%%
AGORA 1.03 Prevotella oralis ATCC 33269: Cholesterol metabolism
Organism: Prevotella oralis ATCC 33269
4 reactions and 3 genes.

1. Dimethylallyltranstransferase, EC 2.5.1.1
   Dimethylallyl diphosphate + Isopentenyl diphosphate => Geranyl diphosphate + Diphosphate  (cytosol)
   Genes: g.3533.peg.577 and unknown genes

2. Geranyltranstransferase, EC 2.5.1.10
   Geranyl diphosphate + Isopentenyl diphosphate => Farnesyl diphosphate + Diphosphate  (cytosol)
   Genes: unknown gene and g.3533.peg.577 and unknown genes

3. Farnesyltranstransferase, EC 2.5.1.29
   Farnesyl diphosphate + Isopentenyl diphosphate => 2-trans,6-trans,10-trans-geranylgeranyl diphosphate(3-) + Diphosphate  (cytosol)
   Genes: g.3533.peg.577

4. Farnesyltranstransferase (Trans, Trans, Cis-Geranylgeranyl Diphosphate-Generating), EC 2.5.1.-
   Farnesyl diphosphate + Isopentenyl diphosphate => Diphosphate + trans,trans,cis-Geranylgeranyl diphosphate  (cytosol)
   Genes: g.3533.peg.793 or g.3533.peg.372
A KEGG organism pathway
Organism: Brevibacterium sp. BDJS002 (Prokaryotes > Bacteria > Actinomycetota > Brevibacterium)
Only part of this genome's gene assignments is listed here.

Reaction sequence 1
1) D-Fructose 6-phosphate + D-Glyceraldehyde 3-phosphate <=> D-Erythrose 4-phosphate + D-Xylulose 5-phosphate (R01067, EC 2.2.1.1). Catalysed by transketolase: tkt (PGC08_10930).
2) D-Erythrose 4-phosphate + D-Fructose 6-phosphate <=> Sedoheptulose 7-phosphate + D-Glyceraldehyde 3-phosphate. Sedoheptulose 7-phosphate + D-Glyceraldehyde 3-phosphate <=> D-Erythrose 4-phosphate + D-Fructose 6-phosphate (R08575, EC 2.2.1.2). Catalysed by transaldolase: tal (PGC08_10935).
3) Sedoheptulose 7-phosphate + D-Glyceraldehyde 3-phosphate <=> D-Ribose 5-phosphate + D-Xylulose 5-phosphate (R01641, EC 2.2.1.1). Catalysed by transketolase: tkt.
4) D-Xylulose 5-phosphate <=> D-Ribulose 5-phosphate. D-Ribulose 5-phosphate <=> D-Xylulose 5-phosphate (R01529, EC 5.1.3.1). Catalysed by ribulose-phosphate 3-epimerase: rpe (PGC08_11145).
5) D-Ribulose 5-phosphate <=> D-Ribose 5-phosphate. D-Ribose 5-phosphate <=> D-Ribulose 5-phosphate (R01056, EC 5.3.1.6). Catalysed by ribose 5-phosphate isomerase B: PGC08_01260.

Reaction sequence 2
1) beta-D-Glucose 6-phosphate => D-Glucono-1,5-lactone 6-phosphate. Reaction R02736 or R10907. No gene of this genome is placed on this step.
2) D-Glucono-1,5-lactone 6-phosphate => 6-Phospho-D-gluconate. Reaction R02035. No gene of this genome is placed on this step.
3) 6-Phospho-D-gluconate => D-Ribulose 5-phosphate. 6-Phospho-D-gluconate + NADP+ <=> D-Ribulose 5-phosphate + CO2 + NADPH + H+ (R01528, EC 1.1.1.44). Catalysed by 6-phosphogluconate dehydrogenase: gndA (PGC08_14605). Alternatively: 6-Phospho-D-gluconate + NAD+ <=> D-Ribulose 5-phosphate + CO2 + NADH + H+ (R10221, EC 1.1.1.343). Catalysed by 6-phosphogluconate dehydrogenase: gndA.
4) D-Ribulose 5-phosphate <=> D-Xylulose 5-phosphate. Reaction R01529 (rpe), as in step 4 of reaction sequence 1.
5) From the product of step 3: D-Ribulose 5-phosphate <=> D-Ribose 5-phosphate. Reaction R01056 (PGC08_01260), as in step 5 of reaction sequence 1.
6) D-Ribose 5-phosphate + D-Xylulose 5-phosphate <=> Sedoheptulose 7-phosphate + D-Glyceraldehyde 3-phosphate. Reaction R01641 (tkt), as in step 3 of reaction sequence 1.
7) Sedoheptulose 7-phosphate + D-Glyceraldehyde 3-phosphate <=> D-Erythrose 4-phosphate + D-Fructose 6-phosphate. Reaction R08575 (tal), as in step 2 of reaction sequence 1.
8) D-Erythrose 4-phosphate + D-Xylulose 5-phosphate <=> D-Fructose 6-phosphate + D-Glyceraldehyde 3-phosphate. Reaction R01067 (tkt), as in step 1 of reaction sequence 1.
9) D-Fructose 6-phosphate <=> alpha-D-Glucose 6-phosphate. Reaction R13199. No gene of this genome is placed on this step.
10) alpha-D-Glucose 6-phosphate <=> beta-D-Glucose 6-phosphate. Reaction R02739. No gene of this genome is placed on this step.

Further reactions
- D-Fructose 1,6-bisphosphate => D-Fructose 6-phosphate. D-Fructose 1,6-bisphosphate + H2O <=> D-Fructose 6-phosphate + Orthophosphate (R00762, EC 3.1.3.11). Catalysed by fructose-1,6-bisphosphatase II: glpX (PGC08_08115).
- alpha-D-Ribose 1-phosphate <=> D-Ribose 5-phosphate (R01057, EC 5.4.2.2). Catalysed by phosphoglucomutase: pgm (PGC08_02610).
- 2-Deoxy-D-ribose 5-phosphate <=> D-Glyceraldehyde 3-phosphate. 2-Deoxy-D-ribose 5-phosphate <=> D-Glyceraldehyde 3-phosphate + Acetaldehyde (R01066, EC 4.1.2.4). Catalysed by deoxyribose-phosphate aldolase: deoC (PGC08_14535).

This pathway is Pentose phosphate pathway - Brevibacterium sp. BDJS002.
KEGG pathway breb00030
Class: Metabolism > Carbohydrate metabolism

Modules complete in this genome
- Pentose phosphate pathway, non-oxidative phase, fructose-6P => ribose-5P (M00007)
One subsystem of output (mishakula-group/BioEMMA_article), a genome-scale metabolic model of an organism or community that the file does not name: 4 reactions and 1 gene.

reaction | equation | compartment | EC | gene rule | PMID
cis-1,2-dihydrobenzene-1,2-diol:NAD+ oxidoreductase | NAD + 3,4,6-Trichloro-cis-1,2-dihydroxycyclohexa-3,5-diene → H+ + NADH + 3,4,6-Trichlorocatechol | cytosol | 1.3.1.19 | BJKHBEAE_01163 | -
cis-1,2-dihydrobenzene-1,2-diol:NAD+ oxidoreductase | NAD + 3-Chloro-cis-1,2-dihydroxycyclohexa-3,5-diene ⇌ H+ + NADH + 3-Chlorocatechol | cytosol | 1.3.1.19 | BJKHBEAE_01163 | -
RXN-9854 | NAD + (1R,2S)-3,5-dichlorocyclohexa-3,5-diene-1,2-diol → H+ + NADH + 3,5-Dichlorocatechol | cytosol | 1.3.1.119 | BJKHBEAE_01163 | -
RXN-9879 | NAD + (1R,2S)-3,4-dichlorocyclohexa-3,5-diene-1,2-diol → H+ + NADH + 3,4-dichlorocatechol | cytosol | 1.3.1.119 | BJKHBEAE_01163 | -

Subsystem: 3,4-dichlorotoluene degradation
999898.0 (lanl/friendlyNets): Pentose phosphate pathway
Organism: Peptococcaceae bacterium CEB3
13 reactions and 24 genes.
The model file names no subsystems; reactions are grouped by the subsystem or pathway that their identifiers have in BiGG, VMH, KEGG or MetaCyc.

reaction | equation | compartment | EC | gene rule | PMID
ATP:D-ribose 5-phosphotransferase | D-Ribose + ATP → ADP + H+ + ribose-5-phosphate | cytosol | 2.7.1.15 | WP_047830251.1 or WP_047832019.1 | -
D-ribose-5-phosphate aldose-ketose-isomerase | ribose-5-phosphate ⇌ D-Ribulose5-phosphate | cytosol | 5.3.1.6 | WP_047831121.1 | -
D-Ribulose-5-phosphate 3-epimerase | D-Ribulose5-phosphate ⇌ D-Xylulose5-phosphate | cytosol | 5.1.3.1 | WP_047829596.1 | -
Sedoheptulose-7-phosphate:D-glyceraldehyde-3-phosphate glycolaldehyde transferase | Glyceraldehyde3-phosphate + Sedoheptulose7-phosphate ⇌ ribose-5-phosphate + D-Xylulose5-phosphate | cytosol | 2.2.1.1 | WP_047827770.1 or WP_084720038.1 or WP_047827969.1 or WP_084720074.1 or WP_047827771.1 | -
ATP:D-ribose-5-phosphate diphosphotransferase | ATP + ribose-5-phosphate ⇌ AMP + H+ + PRPP | cytosol | 2.7.6.1 | WP_047828649.1 | -
ATP:2-dehydro-3-deoxy-D-gluconate 6-phosphotransferase | 2-keto-3-deoxygluconate + ATP → ADP + H+ + 2-Keto-3-deoxy-6-phosphogluconate | cytosol | 2.7.1.178, 2.7.1.45 | WP_047830483.1 or WP_047830025.1 or WP_047827760.1 or WP_047830037.1 | -
2-dehydro-3-deoxy-D-gluconate-6-phosphate D-glyceraldehyde-3-phosphate-lyase | 2-Keto-3-deoxy-6-phosphogluconate ⇌ Pyruvate + Glyceraldehyde3-phosphate | cytosol | 4.1.2.-, 4.1.2.14 | WP_047830110.1 or WP_047830114.1 or WP_047830484.1 or WP_047827759.1 | -
sedoheptulose-7-phosphate:D-glyceraldehyde-3-phosphate glyceronetransferase | Sedoheptulose7-phosphate + Glyceraldehyde3-phosphate ⇌ D-fructose-6-phosphate + D-Erythrose4-phosphate | cytosol | 2.2.1.2 | WP_047827970.1 or WP_047831399.1 | -
2-deoxy-D-ribose-5-phosphate acetaldehyde-lyase (D-glyceraldehyde-3-phosphate-forming) | deoxyribose-5-phosphate ⇌ Acetaldehyde + Glyceraldehyde3-phosphate | cytosol | 4.1.2.4 | WP_047830733.1 | -
TRANSALDOL-RXN | Glyceraldehyde3-phosphate + Sedoheptulose7-phosphate → D-Erythrose4-phosphate + 6-O-phosphonato-beta-D-fructofuranose | cytosol | 2.2.1.2 | - | -
Deoxyribokinase | ADP + H+ + deoxyribose-5-phosphate ⇌ ATP + Thyminose | cytosol | 2.7.1.15 | WP_047830251.1 or WP_047832019.1 | -
ATP:D-Gluconate 6-phosphotransferase | GLCN + ATP → ADP + H+ + 6-Phospho-D-gluconate | cytosol | 2.7.1.12 | WP_047827539.1 | -
6-Phospho-D-gluconate:NADP+ 2-oxidoreductase (decarboxylating) | NADP + 6-Phospho-D-gluconate → NADPH + CO2 + D-Ribulose5-phosphate | cytosol | 1.1.1.351, 1.1.1.44 | WP_047827538.1 or WP_047831282.1 | -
%%
**What you need to do:**
Extract, from the listing above, every line where the string "reactions" occurs.

**Solved exercise:**
4 reactions and 3 genes.
Further reactions
One subsystem of output (mishakula-group/BioEMMA_article), a genome-scale metabolic model of an organism or community that the file does not name: 4 reactions and 1 gene.
13 reactions and 24 genes.
The model file names no subsystems; reactions are grouped by the subsystem or pathway that their identifiers have in BiGG, VMH, KEGG or MetaCyc.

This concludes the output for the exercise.